### YOUR TASK
Once the line containing "60. MAR07874, EC 2.7.4.14" is found in the entries below, reproduce it and every line after it, stopping at and including the line containing "62. MAR08451, EC 2.7.4.14"; reproduce nothing else, and keep each line exact.

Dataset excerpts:
48. MAR07713, EC 3.1.3.5
   AMP + H2O => adenosine + Pi  (lysosome)
   Genes: NT5C2 or NT5C1A or NT5C3A or NT5C or NT5E or NT5C3B or NT5C1B or NT5M or NT5C1B-RDH14 Closed in the default model.

49. MAR07716, EC 3.1.3.5
   H2O + UMP => Pi + uridine  (lysosome)
   Genes: NT5C2 or NT5C1A or NT5C3A or NT5C or NT5E or NT5C3B or NT5C1B or NT5M or NT5C1B-RDH14 Closed in the default model.

50. MAR07721, EC 3.1.3.5
   CMP + H2O => cytidine + Pi  (lysosome)
   Genes: NT5C2 or NT5C1A or NT5C3A or NT5C or NT5E or NT5C3B or NT5C1B or NT5M or NT5C1B-RDH14 Closed in the default model.

51. MAR07725, EC 3.1.3.-
   dTMP + H2O => Pi + thymidine  (lysosome)
   Genes: NT5C2 or NT5C1A or NT5C3A or NT5C or NT5E or NT5C3B or NT5C1B or NT5M or NT5C1B-RDH14 Closed in the default model.

52. MAR07728, EC 3.1.3.5
   GMP + H2O => guanosine + Pi  (lysosome)
   Genes: NT5C2 or NT5C1A or NT5C3A or NT5C or NT5E or NT5C3B or NT5C1B or NT5M or NT5C1B-RDH14 Closed in the default model.

53. MAR07800, EC 2.7.4.3
   ADP + GDP => AMP + GTP  (cytosol)
   Genes: AK5 Closed in the default model.

54. MAR07801, EC 2.7.4.10
   ADP + GDP <=> AMP + GTP  (mitochondria)
   Genes: AK3

55. MAR07802, EC 2.7.4.3
   2 dADP => dAMP + dATP  (cytosol)
   Genes: AK5 Closed in the default model.

56. MAR07866, EC 2.7.4.14
   2 UDP <=> UMP + UTP  (nucleus)
   Genes: CMPK1

57. MAR07864, EC 2.7.4.14
   CDP + UDP <=> CTP + UMP  (nucleus)
   Genes: CMPK1

58. MAR07885, EC 2.7.4.6
   ADP + CTP => ATP + CDP  (nucleus)
   Genes: NME1-NME2 or NME1 or NME2 Closed in the default model.

59. MAR08449, EC 2.7.4.14
   CDP + dGDP <=> CMP + dGTP  (nucleus)
   Genes: CMPK1

60. MAR07874, EC 2.7.4.14
   dGDP + UDP <=> dGTP + UMP  (nucleus)
   Genes: CMPK1

61. MAR07888, EC 2.7.4.6
   ADP + dGTP => ATP + dGDP  (nucleus)
   Genes: NME1-NME2 or NME1 or NME2 Closed in the default model.

62. MAR08451, EC 2.7.4.14
   dCDP + dGDP <=> dCMP + dGTP  (nucleus)
   Genes: CMPK1

63. MAR08453, EC 2.7.4.14
   2 dCDP <=> dCMP + dCTP  (nucleus)
   Genes: CMPK1

64. MAR08455, EC 2.7.4.14
   dADP + dCDP <=> dATP + dCMP  (nucleus)
   Genes: CMPK1

65. MAR07870, EC 2.7.4.14
   dADP + UDP <=> dATP + UMP  (nucleus)
   Genes: CMPK1

66. MAR07892, EC 2.7.4.6
   ADP + dATP => ATP + dADP  (nucleus)
   Genes: NME1-NME2 or NME1 or NME2 Closed in the default model.

67. MAR08470, EC 2.7.4.14
   CDP + dADP <=> CMP + dATP  (nucleus)
   Genes: CMPK1

68. MAR07868, EC 2.7.4.14
   GDP + UDP <=> GTP + UMP  (nucleus)
   Genes: CMPK1

69. MAR07872, EC 2.7.4.14
   dCDP + UDP <=> dCTP + UMP  (nucleus)
   Genes: CMPK1

70. MAR07891, EC 2.7.4.6
   ADP + dCTP => ATP + dCDP  (nucleus)
   Genes: NME1-NME2 or NME1 or NME2 Closed in the default model.

71. MAR08457, EC 2.7.4.14
   dCDP + UDP <=> dCMP + UTP  (nucleus)
   Genes: CMPK1

72. MAR08459, EC 2.7.4.14
   ADP + dCDP <=> ATP + dCMP  (nucleus)
   Genes: CMPK1

73. MAR08460, EC 2.7.4.14
   CDP + dCDP <=> CTP + dCMP  (nucleus)
   Genes: CMPK1

74. MAR08466, EC 2.7.4.14
   2 CDP <=> CMP + CTP  (nucleus)
   Genes: CMPK1

75. MAR08462, EC 2.7.4.14
   dCDP + GDP <=> dCMP + GTP  (nucleus)
   Genes: CMPK1

76. MAR08478, EC 2.7.1.74
   ADP + dCMP + H+ <=> ATP + deoxycytidine  (nucleus)
   Genes: DCK

77. MAR08479, EC 2.7.1.74
   dCMP + H+ + UDP <=> deoxycytidine + UTP  (nucleus)
   Genes: DCK

78. MAR08480, EC 3.5.4.5
   deoxycytidine + H2O => deoxyuridine + NH3  (nucleus)
   Genes: AICDA Closed in the default model.

79. MAR07884, EC 2.7.4.6
   ADP + UTP => ATP + UDP  (nucleus)
   Genes: NME1-NME2 or NME1 or NME2 Closed in the default model.

80. MAR08468, EC 2.7.4.14
   CDP + UDP <=> CMP + UTP  (nucleus)
   Genes: CMPK1

81. MAR08472, EC 2.7.4.14
   CDP + dCDP <=> CMP + dCTP  (nucleus)
   Genes: CMPK1

82. MAR07876, EC 2.7.4.14
   ADP + UDP <=> ATP + UMP  (nucleus)
   Genes: CMPK1

83. MAR08458, EC 2.7.4.14
   ADP + CDP <=> ATP + CMP  (nucleus)
   Genes: CMPK1

84. MAR08464, EC 2.7.4.14
   CDP + GDP <=> CMP + GTP  (nucleus)
   Genes: CMPK1

85. MAR07875, EC 2.7.4.14
   ADP + UDP <=> ATP + UMP  (mitochondria)
   Genes: CMPK2

86. MAR07717
   H2O + UMP => Pi + uridine  (mitochondria)
   Genes: NT5C2 or NT5C1A or NT5C3A or NT5C or NT5E or NT5C3B or NT5C1B or NT5M or NT5C1B-RDH14

87. MAR07878, EC 2.7.4.6
   ADP + dITP => ATP + dIDP  (cytosol)
   Genes: NME1-NME2 or NME3 or NME4 or NME5 or NME7 or NME6 or NME1 or NME2 Closed in the default model.

88. MAR07879, EC 3.6.1.19
   dITP + H2O => dIMP + H+ + PPi  (cytosol)
   Genes: ITPA

89. MAR07880, EC 3.1.3.-
   dIMP + H2O => deoxyinosine + Pi  (cytosol)
   Genes: NT5C

90. MAR07881, EC 2.7.4.6
   ADP + dITP => ATP + dIDP  (nucleus)
   Genes: NME1-NME2 or NME1 or NME2 Closed in the default model.

91. MAR07882, EC 2.7.4.6
   ADP + GTP => ATP + GDP  (nucleus)
   Genes: NME1-NME2 or NME1 or NME2 Closed in the default model.

92. MAR07883, EC 2.7.4.6
   ADP + UTP <=> ATP + UDP  (mitochondria)
   Genes: NME1-NME2 or NME3 or NME4 or NME5 or NME7 or AK9 or NME6 or NME1 or NME2

93. MAR07886, EC 2.7.4.6
   ADP + dTTP <=> ATP + dTDP  (mitochondria)
   Genes: NME1-NME2 or NME3 or NME4 or NME5 or NME7 or AK9 or NME6 or NME1 or NME2

94. MAR07887, EC 2.7.4.6
   ADP + dTTP => ATP + dTDP  (nucleus)
   Genes: NME1-NME2 or NME1 or NME2 Closed in the default model.

95. MAR07889, EC 2.7.4.6
   ADP + dUTP => ATP + dUDP  (nucleus)
   Genes: NME1-NME2 or NME1 or NME2 Closed in the default model.

96. MAR07890, EC 2.7.4.6
   ADP + dCTP <=> ATP + dCDP  (mitochondria)
   Genes: NME1-NME2 or NME3 or NME4 or NME5 or NME7 or AK9 or NME6 or NME1 or NME2

97. MAR07893, EC 2.7.4.6
   ADP + ITP => ATP + IDP  (nucleus)
   Genes: NME1-NME2 or NME1 or NME2 Closed in the default model.

98. MAR08083, EC 3.1.4.35
   cGMP + H2O => GMP + H+  (nucleus)
   Genes: PDE4A or PDE8A or PDE6C or PDE4C or PDE10A or PDE8B or PDE4D or PDE1A or PDE1B or PDE11A or PDE6A or PDE6B or IL18BP or PDE5A or PDE6H or PDE3B or PDE1C or PDE6D or PDE9A or PDE7B or PDE3A or PDE4B or PDE6G or PDE2A or PDE7A Closed in the default model.

99. MAR08085, EC 3.1.4.17
   cGMP + H2O => GMP + H+  (Golgi apparatus)
   Genes: PDE4A or PDE8A or PDE6C or PDE4C or PDE10A or PDE8B or PDE4D or PDE1A or PDE1B or PDE11A or PDE6A or PDE6B or IL18BP or PDE5A or PDE6H or PDE3B or PDE1C or PDE6D or PDE9A or PDE7B or PDE3A or PDE4B or PDE6G or PDE2A or PDE7A Closed in the default model.

100. MAR08087, EC 3.1.4.17
   cAMP + H2O => AMP + H+  (Golgi apparatus)
   Genes: PDE4A or PDE8A or PDE6C or PDE4C or PDE10A or PDE8B or PDE4D or PDE1A or PDE1B or PDE11A or PDE6A or PDE6B or IL18BP or PDE5A or PDE6H or PDE3B or PDE1C or PDE6D or PDE9A or PDE7B or PDE3A or PDE4B or PDE6G or PDE2A or PDE7A Closed in the default model.

101. MAR08443, EC 3.6.1.13
   ADP-glucose + H2O => AMP + glucose-1-phosphate + 2 H+  (cytosol)
   Genes: NUDT5 or ADPRM or NUDT9 Closed in the default model.

102. MAR08444, EC 3.6.1.13
   ADP-mannose + H2O => AMP + 2 H+ + mannose-1-phosphate  (cytosol)
   Genes: NUDT5 or ADPRM or NUDT9 Closed in the default model.

103. MAR08445
   ATP + cytidine => ADP + CMP + H+  (mitochondria)
   Genes: UCK1 or UCK2 or UCKL1

104. MAR08446, EC 3.5.4.5
   cytidine + H2O => NH3 + uridine  (nucleus)
   Genes: AICDA Closed in the default model.

105. MAR08461, EC 2.7.4.3
   dCDP + GDP => dCMP + GTP  (cytosol)
   Genes: AK5 Closed in the default model.

106. MAR08473, EC 3.5.4.4
   deoxyadenosine + H2O => deoxyinosine + NH3  (extracellular)
   Genes: ADA

107. MAR08474, EC 3.6.1.5, 3.6.1.6, 3.6.1.42
   ATP + 2 H2O => AMP + 2 H+ + 2 Pi  (extracellular)
   Genes: ENTPD2 or ENTPD1 or ENTPD3 or CANT1 or ENTPD5 or ENTPD8 or ENTPD4 or ENTPD6 Closed in the default model.

108. MAR08477
   ADP + dCMP + H+ <=> ATP + deoxycytidine  (mitochondria)
   Genes: DCK

109. MAR08482, EC 1.8.1.9
   H+ + NADPH + oxidized thioredoxin => NADP+ + thioredoxin  (mitochondria)
   Genes: TXNRD2 or TXNRD3 or TXNRD1 Closed in the default model.

110. MAR08483, EC 3.6.1.23
   dUTP + H2O => dUMP + H+ + PPi  (nucleus)
   Genes: DUT

111. MAR08485, EC 3.6.1.6
   H2O + UDP => H+ + Pi + UMP  (Golgi apparatus)
   Genes: CANT1 or ENTPD4 or ENTPD6

112. MAR08486, EC 2.4.2.1
   adenosine + Pi <=> adenine + ribose-1-phosphate  (cytosol)
   Genes: PNP

113. MAR08487, EC 3.1.3.5
   H2O + UMP => Pi + uridine  (extracellular)
   Genes: NT5C3A or NT5E Closed in the default model.

114. MAR08488, EC 3.6.1.19
   H2O + XTP => H+ + PPi + xanthosine-5-phosphate  (cytosol)
   Genes: ITPA

115. MAR08489, EC 3.6.1.19
   H2O + ITP => H+ + IMP + PPi  (cytosol)
   Genes: ITPA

### OUTPUT
60. MAR07874, EC 2.7.4.14
   dGDP + UDP <=> dGTP + UMP  (nucleus)
   Genes: CMPK1

61. MAR07888, EC 2.7.4.6
   ADP + dGTP => ATP + dGDP  (nucleus)
   Genes: NME1-NME2 or NME1 or NME2 Closed in the default model.

62. MAR08451, EC 2.7.4.14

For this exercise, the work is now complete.